PROBLEM TO SOLVE:
Make a word-for-word copy of the entries below from their first line through the line with "Column: 12915_2020_947_MOESM9_ESM.xlsx-CD3_PRF1-_pn14-genes", and add nothing.

TASK INPUTS:

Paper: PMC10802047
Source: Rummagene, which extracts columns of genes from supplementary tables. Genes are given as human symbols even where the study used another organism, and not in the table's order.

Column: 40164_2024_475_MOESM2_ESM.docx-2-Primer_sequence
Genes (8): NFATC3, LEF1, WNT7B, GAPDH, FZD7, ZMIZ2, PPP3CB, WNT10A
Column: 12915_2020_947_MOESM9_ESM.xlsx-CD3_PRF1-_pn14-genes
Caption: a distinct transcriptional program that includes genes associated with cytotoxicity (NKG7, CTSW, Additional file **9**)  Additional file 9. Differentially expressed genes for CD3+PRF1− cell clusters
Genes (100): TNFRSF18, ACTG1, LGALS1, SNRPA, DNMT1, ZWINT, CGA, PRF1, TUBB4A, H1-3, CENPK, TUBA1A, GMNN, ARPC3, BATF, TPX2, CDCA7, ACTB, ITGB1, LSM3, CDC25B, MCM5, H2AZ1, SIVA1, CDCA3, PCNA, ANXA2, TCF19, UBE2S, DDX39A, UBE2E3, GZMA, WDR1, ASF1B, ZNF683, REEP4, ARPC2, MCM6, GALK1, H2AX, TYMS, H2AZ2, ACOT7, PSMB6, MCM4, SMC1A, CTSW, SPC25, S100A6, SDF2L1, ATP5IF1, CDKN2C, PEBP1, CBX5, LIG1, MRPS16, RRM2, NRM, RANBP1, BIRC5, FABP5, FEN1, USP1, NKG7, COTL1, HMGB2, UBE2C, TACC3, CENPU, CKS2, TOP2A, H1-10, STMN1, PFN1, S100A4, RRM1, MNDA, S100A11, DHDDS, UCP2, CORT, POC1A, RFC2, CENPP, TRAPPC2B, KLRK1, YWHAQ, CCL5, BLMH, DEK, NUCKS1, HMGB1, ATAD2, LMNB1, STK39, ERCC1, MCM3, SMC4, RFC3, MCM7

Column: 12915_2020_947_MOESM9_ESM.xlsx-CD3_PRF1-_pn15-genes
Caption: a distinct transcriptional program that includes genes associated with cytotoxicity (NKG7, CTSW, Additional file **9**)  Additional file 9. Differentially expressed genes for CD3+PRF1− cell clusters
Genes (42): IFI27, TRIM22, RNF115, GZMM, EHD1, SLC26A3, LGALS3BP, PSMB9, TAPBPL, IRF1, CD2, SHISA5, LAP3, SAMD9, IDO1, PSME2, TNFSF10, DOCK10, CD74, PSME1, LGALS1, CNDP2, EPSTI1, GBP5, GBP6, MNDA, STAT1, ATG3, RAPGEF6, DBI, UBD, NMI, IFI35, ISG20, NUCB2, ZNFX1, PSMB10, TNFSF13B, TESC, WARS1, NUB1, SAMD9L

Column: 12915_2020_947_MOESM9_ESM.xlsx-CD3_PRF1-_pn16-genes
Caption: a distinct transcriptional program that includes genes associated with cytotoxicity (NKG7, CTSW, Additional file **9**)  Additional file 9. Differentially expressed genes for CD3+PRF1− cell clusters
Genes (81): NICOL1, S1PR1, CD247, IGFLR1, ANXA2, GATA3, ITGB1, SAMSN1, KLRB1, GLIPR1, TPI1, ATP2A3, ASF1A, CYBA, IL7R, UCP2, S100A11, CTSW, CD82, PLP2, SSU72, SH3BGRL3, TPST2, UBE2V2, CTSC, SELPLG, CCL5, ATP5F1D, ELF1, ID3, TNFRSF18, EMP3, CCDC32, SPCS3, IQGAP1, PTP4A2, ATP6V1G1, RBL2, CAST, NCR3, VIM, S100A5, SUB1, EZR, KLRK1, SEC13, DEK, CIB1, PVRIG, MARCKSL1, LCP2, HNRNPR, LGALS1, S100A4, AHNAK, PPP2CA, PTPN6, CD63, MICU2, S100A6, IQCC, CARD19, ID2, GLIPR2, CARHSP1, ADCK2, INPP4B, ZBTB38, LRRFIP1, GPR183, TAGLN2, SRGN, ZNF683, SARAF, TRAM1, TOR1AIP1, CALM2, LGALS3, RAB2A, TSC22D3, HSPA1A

SOLVED EXERCISE:
Paper: PMC10802047
Source: Rummagene, which extracts columns of genes from supplementary tables. Genes are given as human symbols even where the study used another organism, and not in the table's order.

Column: 40164_2024_475_MOESM2_ESM.docx-2-Primer_sequence
Genes (8): NFATC3, LEF1, WNT7B, GAPDH, FZD7, ZMIZ2, PPP3CB, WNT10A
Column: 12915_2020_947_MOESM9_ESM.xlsx-CD3_PRF1-_pn14-genes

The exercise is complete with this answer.